Problem description: Return every line of the data below, exactly.
___ Material to process ___
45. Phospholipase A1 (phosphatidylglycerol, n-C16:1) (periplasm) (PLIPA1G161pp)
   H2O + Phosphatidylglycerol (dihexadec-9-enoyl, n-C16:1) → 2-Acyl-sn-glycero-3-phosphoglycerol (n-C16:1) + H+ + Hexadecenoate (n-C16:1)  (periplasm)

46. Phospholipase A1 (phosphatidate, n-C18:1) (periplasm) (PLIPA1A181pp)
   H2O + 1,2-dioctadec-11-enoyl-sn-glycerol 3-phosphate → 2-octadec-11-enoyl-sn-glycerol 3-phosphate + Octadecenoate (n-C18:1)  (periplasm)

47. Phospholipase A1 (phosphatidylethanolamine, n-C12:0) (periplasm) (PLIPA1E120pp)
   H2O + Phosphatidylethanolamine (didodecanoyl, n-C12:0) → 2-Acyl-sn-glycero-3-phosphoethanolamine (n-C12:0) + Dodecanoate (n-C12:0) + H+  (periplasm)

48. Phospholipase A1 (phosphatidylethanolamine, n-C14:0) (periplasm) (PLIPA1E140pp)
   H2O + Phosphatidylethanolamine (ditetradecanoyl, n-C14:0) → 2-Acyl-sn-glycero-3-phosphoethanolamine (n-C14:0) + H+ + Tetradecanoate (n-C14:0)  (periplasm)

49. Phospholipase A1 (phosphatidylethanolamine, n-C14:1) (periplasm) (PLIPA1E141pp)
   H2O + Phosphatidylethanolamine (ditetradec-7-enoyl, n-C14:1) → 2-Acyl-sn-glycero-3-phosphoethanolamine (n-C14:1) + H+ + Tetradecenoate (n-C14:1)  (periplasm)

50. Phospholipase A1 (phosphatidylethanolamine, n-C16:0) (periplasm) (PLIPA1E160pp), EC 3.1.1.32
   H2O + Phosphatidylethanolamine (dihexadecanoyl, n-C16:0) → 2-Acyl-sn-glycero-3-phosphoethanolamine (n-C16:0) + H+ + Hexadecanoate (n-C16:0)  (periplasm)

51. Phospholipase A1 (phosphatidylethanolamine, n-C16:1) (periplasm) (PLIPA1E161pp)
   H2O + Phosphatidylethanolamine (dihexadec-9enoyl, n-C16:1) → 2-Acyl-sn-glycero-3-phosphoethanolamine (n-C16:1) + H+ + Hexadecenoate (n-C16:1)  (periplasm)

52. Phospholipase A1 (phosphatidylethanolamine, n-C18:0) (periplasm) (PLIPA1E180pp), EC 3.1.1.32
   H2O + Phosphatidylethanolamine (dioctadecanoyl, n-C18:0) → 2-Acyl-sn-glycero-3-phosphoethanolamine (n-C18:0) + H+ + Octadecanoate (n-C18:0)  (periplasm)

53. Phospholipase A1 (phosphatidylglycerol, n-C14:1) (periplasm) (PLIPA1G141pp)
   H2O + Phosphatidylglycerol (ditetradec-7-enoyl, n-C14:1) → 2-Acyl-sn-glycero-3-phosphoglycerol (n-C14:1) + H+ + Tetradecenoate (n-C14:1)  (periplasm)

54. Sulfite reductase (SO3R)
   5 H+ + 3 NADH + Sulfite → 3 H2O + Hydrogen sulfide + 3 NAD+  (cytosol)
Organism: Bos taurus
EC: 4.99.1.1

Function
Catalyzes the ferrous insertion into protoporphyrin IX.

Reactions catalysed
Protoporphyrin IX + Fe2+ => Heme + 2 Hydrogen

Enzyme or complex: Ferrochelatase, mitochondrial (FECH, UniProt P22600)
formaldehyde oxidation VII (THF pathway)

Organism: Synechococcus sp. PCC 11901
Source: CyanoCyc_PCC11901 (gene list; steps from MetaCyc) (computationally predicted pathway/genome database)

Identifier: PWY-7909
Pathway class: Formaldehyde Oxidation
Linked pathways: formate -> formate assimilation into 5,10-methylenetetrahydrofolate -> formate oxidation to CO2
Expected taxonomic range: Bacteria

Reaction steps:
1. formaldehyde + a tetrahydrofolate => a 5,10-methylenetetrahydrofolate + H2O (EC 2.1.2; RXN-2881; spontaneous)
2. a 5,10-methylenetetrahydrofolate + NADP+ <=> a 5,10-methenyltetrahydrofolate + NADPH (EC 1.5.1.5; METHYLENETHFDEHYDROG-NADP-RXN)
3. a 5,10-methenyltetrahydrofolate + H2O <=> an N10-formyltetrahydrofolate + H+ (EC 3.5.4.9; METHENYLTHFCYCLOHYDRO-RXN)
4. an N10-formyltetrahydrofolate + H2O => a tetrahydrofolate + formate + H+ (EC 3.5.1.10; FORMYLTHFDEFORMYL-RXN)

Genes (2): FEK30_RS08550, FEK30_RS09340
___
Exercise answer:
45. Phospholipase A1 (phosphatidylglycerol, n-C16:1) (periplasm) (PLIPA1G161pp)
   H2O + Phosphatidylglycerol (dihexadec-9-enoyl, n-C16:1) → 2-Acyl-sn-glycero-3-phosphoglycerol (n-C16:1) + H+ + Hexadecenoate (n-C16:1)  (periplasm)

46. Phospholipase A1 (phosphatidate, n-C18:1) (periplasm) (PLIPA1A181pp)
   H2O + 1,2-dioctadec-11-enoyl-sn-glycerol 3-phosphate → 2-octadec-11-enoyl-sn-glycerol 3-phosphate + Octadecenoate (n-C18:1)  (periplasm)

47. Phospholipase A1 (phosphatidylethanolamine, n-C12:0) (periplasm) (PLIPA1E120pp)
   H2O + Phosphatidylethanolamine (didodecanoyl, n-C12:0) → 2-Acyl-sn-glycero-3-phosphoethanolamine (n-C12:0) + Dodecanoate (n-C12:0) + H+  (periplasm)

48. Phospholipase A1 (phosphatidylethanolamine, n-C14:0) (periplasm) (PLIPA1E140pp)
   H2O + Phosphatidylethanolamine (ditetradecanoyl, n-C14:0) → 2-Acyl-sn-glycero-3-phosphoethanolamine (n-C14:0) + H+ + Tetradecanoate (n-C14:0)  (periplasm)

49. Phospholipase A1 (phosphatidylethanolamine, n-C14:1) (periplasm) (PLIPA1E141pp)
   H2O + Phosphatidylethanolamine (ditetradec-7-enoyl, n-C14:1) → 2-Acyl-sn-glycero-3-phosphoethanolamine (n-C14:1) + H+ + Tetradecenoate (n-C14:1)  (periplasm)

50. Phospholipase A1 (phosphatidylethanolamine, n-C16:0) (periplasm) (PLIPA1E160pp), EC 3.1.1.32
   H2O + Phosphatidylethanolamine (dihexadecanoyl, n-C16:0) → 2-Acyl-sn-glycero-3-phosphoethanolamine (n-C16:0) + H+ + Hexadecanoate (n-C16:0)  (periplasm)

51. Phospholipase A1 (phosphatidylethanolamine, n-C16:1) (periplasm) (PLIPA1E161pp)
   H2O + Phosphatidylethanolamine (dihexadec-9enoyl, n-C16:1) → 2-Acyl-sn-glycero-3-phosphoethanolamine (n-C16:1) + H+ + Hexadecenoate (n-C16:1)  (periplasm)

52. Phospholipase A1 (phosphatidylethanolamine, n-C18:0) (periplasm) (PLIPA1E180pp), EC 3.1.1.32
   H2O + Phosphatidylethanolamine (dioctadecanoyl, n-C18:0) → 2-Acyl-sn-glycero-3-phosphoethanolamine (n-C18:0) + H+ + Octadecanoate (n-C18:0)  (periplasm)

53. Phospholipase A1 (phosphatidylglycerol, n-C14:1) (periplasm) (PLIPA1G141pp)
   H2O + Phosphatidylglycerol (ditetradec-7-enoyl, n-C14:1) → 2-Acyl-sn-glycero-3-phosphoglycerol (n-C14:1) + H+ + Tetradecenoate (n-C14:1)  (periplasm)

54. Sulfite reductase (SO3R)
   5 H+ + 3 NADH + Sulfite → 3 H2O + Hydrogen sulfide + 3 NAD+  (cytosol)
Organism: Bos taurus
EC: 4.99.1.1

Function
Catalyzes the ferrous insertion into protoporphyrin IX.

Reactions catalysed
Protoporphyrin IX + Fe2+ => Heme + 2 Hydrogen

Enzyme or complex: Ferrochelatase, mitochondrial (FECH, UniProt P22600)
formaldehyde oxidation VII (THF pathway)

Organism: Synechococcus sp. PCC 11901
Source: CyanoCyc_PCC11901 (gene list; steps from MetaCyc) (computationally predicted pathway/genome database)

Identifier: PWY-7909
Pathway class: Formaldehyde Oxidation
Linked pathways: formate -> formate assimilation into 5,10-methylenetetrahydrofolate -> formate oxidation to CO2
Expected taxonomic range: Bacteria

Reaction steps:
1. formaldehyde + a tetrahydrofolate => a 5,10-methylenetetrahydrofolate + H2O (EC 2.1.2; RXN-2881; spontaneous)
2. a 5,10-methylenetetrahydrofolate + NADP+ <=> a 5,10-methenyltetrahydrofolate + NADPH (EC 1.5.1.5; METHYLENETHFDEHYDROG-NADP-RXN)
3. a 5,10-methenyltetrahydrofolate + H2O <=> an N10-formyltetrahydrofolate + H+ (EC 3.5.4.9; METHENYLTHFCYCLOHYDRO-RXN)
4. an N10-formyltetrahydrofolate + H2O => a tetrahydrofolate + formate + H+ (EC 3.5.1.10; FORMYLTHFDEFORMYL-RXN)

Genes (2): FEK30_RS08550, FEK30_RS09340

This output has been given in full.